Line count for "epsilon": state how many lines of the data below include it, and output nothing more.

++++ Information supplied ++++

One subsystem of Lactobacillus equi DPC 6820 (Tjmoutinho/Lactobacillus), a genome-scale metabolic model of Ligilactobacillus equi DPC 6820: 8 reactions and 11 genes.
The model file names no subsystems; reactions are grouped by the subsystem or pathway that their identifiers have in BiGG, VMH, KEGG or MetaCyc.

- H2O + N-Acetyl-L-aspartate <=> Acetate + L-Aspartate in the cytosol. N-Acetyl-L-aspartate amidohydrolase (EC 3.5.1.15), encoded by 1392007_._3_._peg_._1644.
- ATP + NH3 + L-Aspartate => PPi + AMP + 2 H+ + L-Asparagine in the cytosol. L-Aspartate:ammonia ligase (AMP-forming) (EC 6.3.1.1, 6.3.5.4), encoded by 1392007_._3_._peg_._578.
- 2-Oxoglutarate + L-Aspartate <=> L-Glutamate + Oxaloacetate in the cytosol. L-Aspartate:2-oxoglutarate aminotransferase (EC 2.6.1.1), encoded by 1392007_._3_._peg_._1099 or 1392007_._3_._peg_._1761 or 1392007_._3_._peg_._405 or 1392007_._3_._peg_._413.
- ATP + NH3 + L-Glutamate => ADP + Phosphate + L-Glutamine + H+ in the cytosol. L-Glutamate:ammonia ligase (ADP-forming) (EC 6.3.1.2), encoded by 1392007_._3_._peg_._295.
- H2O + NADP + L-Glutamate <=> NADPH + NH3 + 2-Oxoglutarate + H+ in the cytosol. L-Glutamate:NADP+ oxidoreductase (deaminating) (EC 1.4.1.3, 1.4.1.4), encoded by 1392007_._3_._peg_._1376.
- ATP + L-Aspartate + Citrulline <=> PPi + AMP + 2 H+ + L-Argininosuccinate in the cytosol. L-Citrulline:L-aspartate ligase (AMP-forming) (EC 6.3.4.5), encoded by 1392007_._3_._peg_._389.
- L-Argininosuccinate <=> L-Arginine + Fumarate in the cytosol. 2-(Nomega-L-arginino)succinate arginine-lyase (fumarate-forming) (EC 4.3.2.1), encoded by 1392007_._3_._peg_._1699.
- H2O + 2 ATP + CO2 + NH3 <=> 2 ADP + Phosphate + 3 H+ + Carbamoylphosphate in the cytosol. Carbon-dioxide:ammonia ligase (ADP-forming,carbamate-phosphorylating) (EC 6.3.4.16, 6.3.4.16-), encoded by 1392007_._3_._peg_._1224.

Subsystem: Alanine, aspartate and glutamate metabolism
DNA replication - Paenibacillus mucilaginosus 3016
KEGG pathway pmq03030
Organism: Paenibacillus mucilaginosus 3016 (Prokaryotes > Bacteria > Bacilli > Paenibacillus)
Class: Genetic Information Processing > Replication and repair

[Genes]
* PM3016_166: LigA [K01972; EC 6.5.1.2]
* PM3016_1446: replicative DNA helicase [K02314; EC 5.6.2.3]
* PM3016_2995: putative primase-helicase [K02314; EC 5.6.2.3]
* PM3016_5467: replicative DNA helicase [K02314; EC 5.6.2.3]
* PM3016_7462: DnaC [K02314; EC 5.6.2.3]
* PM3016_5554: DNA primase [K02316; EC 2.7.7.101]
* PM3016_1620: PolA [K02335; EC 2.7.7.7]
* PM3016_1590: DNA polymerase III DnaE [K02337; EC 2.7.7.7]
* PM3016_2: DnaN [K02338; EC 2.7.7.7]
* PM3016_4699: DNA polymerase III subunit beta [K02338; EC 2.7.7.7]
* PM3016_5605: DNA polymerase III subunit delta [K02340; EC 2.7.7.7]
* PM3016_7162: DNA polymerase III subunit delta' [K02341; EC 2.7.7.7]
* PM3016_1929: DNA polymerase III subunit epsilon [K02342; EC 2.7.7.7]
* PM3016_5469: DNA polymerase III subunit epsilon [K02342; EC 2.7.7.7]
* PM3016_7174: DNA polymerase III [K02343; EC 2.7.7.7]
* PM3016_400: RnhA [K03469; EC 3.1.26.4]
* PM3016_5179: ribonuclease HII [K03470; EC 3.1.26.4]
Glycerophospholipid metabolism in Mycoplasmoides pneumoniae M129
Subsystem of Mycoplasma_pneumoniae_M129_SEED_model (dengxiao01/model_contorl), a genome-scale metabolic model of Mycoplasmoides pneumoniae M129. It holds 6 reactions and 6 genes.
The model file names no subsystems; reactions are grouped by the subsystem or pathway that their identifiers have in BiGG, VMH, KEGG or MetaCyc.

1. mnxr188649c3, EC 2.7.8.5
   CMP + Phosphatidylglycerophosphate (didodecanoyl, n-C12:0) <=> CDP-1,2-didodecanoylglycerol + sn-glycerol 3-phosphate  (cytoplasm)
   Genes: peg.253

2. mnxr190876c3, EC 2.7.7.41
   CTP + 1,2-didodecanoyl-sn-glycerol 3-phosphate <=> diphosphate + CDP-1,2-didodecanoylglycerol  (cytoplasm)
   Genes: peg.638

3. mnxr100410c3, EC 3.1.4.2, 3.1.4.46
   H(+) + sn-glycerol 3-phosphate + choline <=> sn-glycerol 3-phosphocholine + H2O  (cytoplasm)
   Genes: peg.420 or peg.567

4. mnxr145115c3, EC 3.1.4.2, 3.1.4.46
   H(+) + ethanolamine + sn-glycerol 3-phosphate <=> sn-glycero-3-phosphoethanolamine + H2O  (cytoplasm)
   Genes: peg.420 or peg.567

5. mnxr192665c3, EC 1.1.5.3, 1.1.99.5
   FADH2 + dihydroxyacetone phosphate <=> FAD + H(+) + sn-glycerol 3-phosphate  (cytoplasm)
   Genes: peg.51

6. mnxr96702c3, EC 2.7.1.32
   H(+) + phosphocholine + ADP <=> ATP + choline  (cytoplasm)
   Genes: peg.533

Genes: peg.420, peg.567, peg.253, peg.638, peg.51, peg.533
One subsystem of Gut microbiome atlas model msp_0107, a genome-scale metabolic model of Anaerostipes hadrus 1 (metagenomic species pangenome msp_0107): 12 reactions.
The model file names no subsystems; reactions are grouped by the subsystem or pathway that their identifiers have in BiGG, VMH, KEGG or MetaCyc.

1. 1-(5-Phospho-D-ribosyl)-ATP:pyrophosphate phosphoribosyl-transferase, EC 2.4.2.17
   ATP + PRPP -> PPi + Phosphoribosyl-ATP  (cytosol)

2. Phosphoribosyl-ATP pyrophosphohydrolase, EC 3.6.1.31
   H2O + Phosphoribosyl-ATP -> PPi + Phosphoribosyl-AMP  (cytosol)

3. 1-(5-phospho-D-ribosyl)-AMP 1,6-hydrolase, EC 3.5.4.19
   H2O + Phosphoribosyl-AMP <-> phosphoribosylformiminoaicar-phosphate  (cytosol)

4. N-(5'-Phospho-D-ribosylformimino)-5-amino-1-, EC 5.3.1.16
   phosphoribosylformiminoaicar-phosphate <-> phosphoribulosylformimino-AICAR-phosphate  (cytosol)

5. Imidazole-glycerol-3-phosphate synthase, EC 2.4.2.-, 4.1.3.-, 4.3.2.10
   L-Glutamine + phosphoribulosylformimino-AICAR-phosphate -> L-Glutamate + H+ + D-erythro-imidazol-glycerol-phosphate + AICAR  (cytosol)

6. 5-Formiminotetrahydrofolate:L-glutamate N-formiminotransferase, EC 2.1.2.5
   L-Glutamate + 5-Formiminotetrahydrofolate <-> Tetrahydrofolate + N-Formimino-L-glutamate  (cytosol)

7. 5-Amino-2-oxopentanoate:2-oxoglutarate aminotransferase, EC 2.6.1.9
   2-Oxoglutarate + L-histidinol-phosphate <-> L-Glutamate + imidazole acetol-phosphate  (cytosol)

8. D-erythro-1-(Imidazol-4-yl)glycerol 3-phosphate hydro-lyase, EC 4.2.1.19
   D-erythro-imidazol-glycerol-phosphate -> H2O + imidazole acetol-phosphate  (cytosol)

9. L-Histidine ammonia-lyase, EC 4.3.1.3
   L-Histidine <-> NH3 + Urocanate  (cytosol)

10. 4-imidazolone-5-propanoate amidohydrolase, EC 3.5.2.7
   H2O + 4-Imidazolone-5-propanoate -> N-Formimino-L-glutamate  (cytosol)

11. L-Histidinol-phosphate phosphohydrolase, EC 3.1.3.15
   H2O + L-histidinol-phosphate -> Phosphate + H+ + L-Histidinol  (cytosol)

12. Imidazole acetaldehyde:NAD+ oxidoreductase, EC 1.2.1.3
   H2O + NAD + Imidazole acetaldehyde -> NADH + 2 H+ + 4-Imidazoleacetate  (cytosol)

Subsystem: Histidine metabolism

++++

== Result for this exercise ==
2